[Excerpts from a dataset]
*** Begin section ***
One subsystem of lane122s000535_bin.1.p (franciscozorrilla/soil_auxo), a genome-scale metabolic model of an organism or community that the file does not name: 5 reactions and 5 genes.
The model file names no subsystems; reactions are grouped by the subsystem or pathway that their identifiers have in BiGG, VMH, KEGG or MetaCyc.

1. L-alanine transaminase, EC 2.6.1.2
   2-Oxoglutarate + L-Alanine ⇌ L-Glutamate + Pyruvate  (cytosol)
   Genes: NODE_19_length_66816_cov_163_165316_9 or NODE_7_length_242333_cov_144_226550_60

2. Aspartate transaminase, EC 2.6.1.1
   2-Oxoglutarate + L-Aspartate ⇌ L-Glutamate + Oxaloacetate  (cytosol)
   Genes: NODE_11_length_151925_cov_158_233760_128 or NODE_11_length_151925_cov_158_233760_98

3. Alanine racemase, EC 5.1.1.1
   L-Alanine ⇌ D-Alanine  (cytosol)

4. D-Amino acid dehydrogenase, EC 1.4.99.1
   D-Alanine + FAD + H2O → FADH2 + Ammonium + Pyruvate  (cytosol)
   Genes: NODE_1_length_442549_cov_146_536240_213

5. Asparagine synthetase, EC 6.3.1.1, 6.3.5.4
   L-Aspartate + ATP + Ammonium → AMP + L-Asparagine + H+ + Diphosphate  (cytosol)

Genes: NODE_19_length_66816_cov_163_165316_9, NODE_7_length_242333_cov_144_226550_60, NODE_11_length_151925_cov_158_233760_128, NODE_11_length_151925_cov_158_233760_98, NODE_1_length_442549_cov_146_536240_213

Subsystem: Alanine and Aspartate Metabolism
*** End section ***
**What you have to do:** Every one of the entries must be printed exactly.

**Solution for this task:**
One subsystem of lane122s000535_bin.1.p (franciscozorrilla/soil_auxo), a genome-scale metabolic model of an organism or community that the file does not name: 5 reactions and 5 genes.
The model file names no subsystems; reactions are grouped by the subsystem or pathway that their identifiers have in BiGG, VMH, KEGG or MetaCyc.

1. L-alanine transaminase, EC 2.6.1.2
   2-Oxoglutarate + L-Alanine ⇌ L-Glutamate + Pyruvate  (cytosol)
   Genes: NODE_19_length_66816_cov_163_165316_9 or NODE_7_length_242333_cov_144_226550_60

2. Aspartate transaminase, EC 2.6.1.1
   2-Oxoglutarate + L-Aspartate ⇌ L-Glutamate + Oxaloacetate  (cytosol)
   Genes: NODE_11_length_151925_cov_158_233760_128 or NODE_11_length_151925_cov_158_233760_98

3. Alanine racemase, EC 5.1.1.1
   L-Alanine ⇌ D-Alanine  (cytosol)

4. D-Amino acid dehydrogenase, EC 1.4.99.1
   D-Alanine + FAD + H2O → FADH2 + Ammonium + Pyruvate  (cytosol)
   Genes: NODE_1_length_442549_cov_146_536240_213

5. Asparagine synthetase, EC 6.3.1.1, 6.3.5.4
   L-Aspartate + ATP + Ammonium → AMP + L-Asparagine + H+ + Diphosphate  (cytosol)

Genes: NODE_19_length_66816_cov_163_165316_9, NODE_7_length_242333_cov_144_226550_60, NODE_11_length_151925_cov_158_233760_128, NODE_11_length_151925_cov_158_233760_98, NODE_1_length_442549_cov_146_536240_213

Subsystem: Alanine and Aspartate Metabolism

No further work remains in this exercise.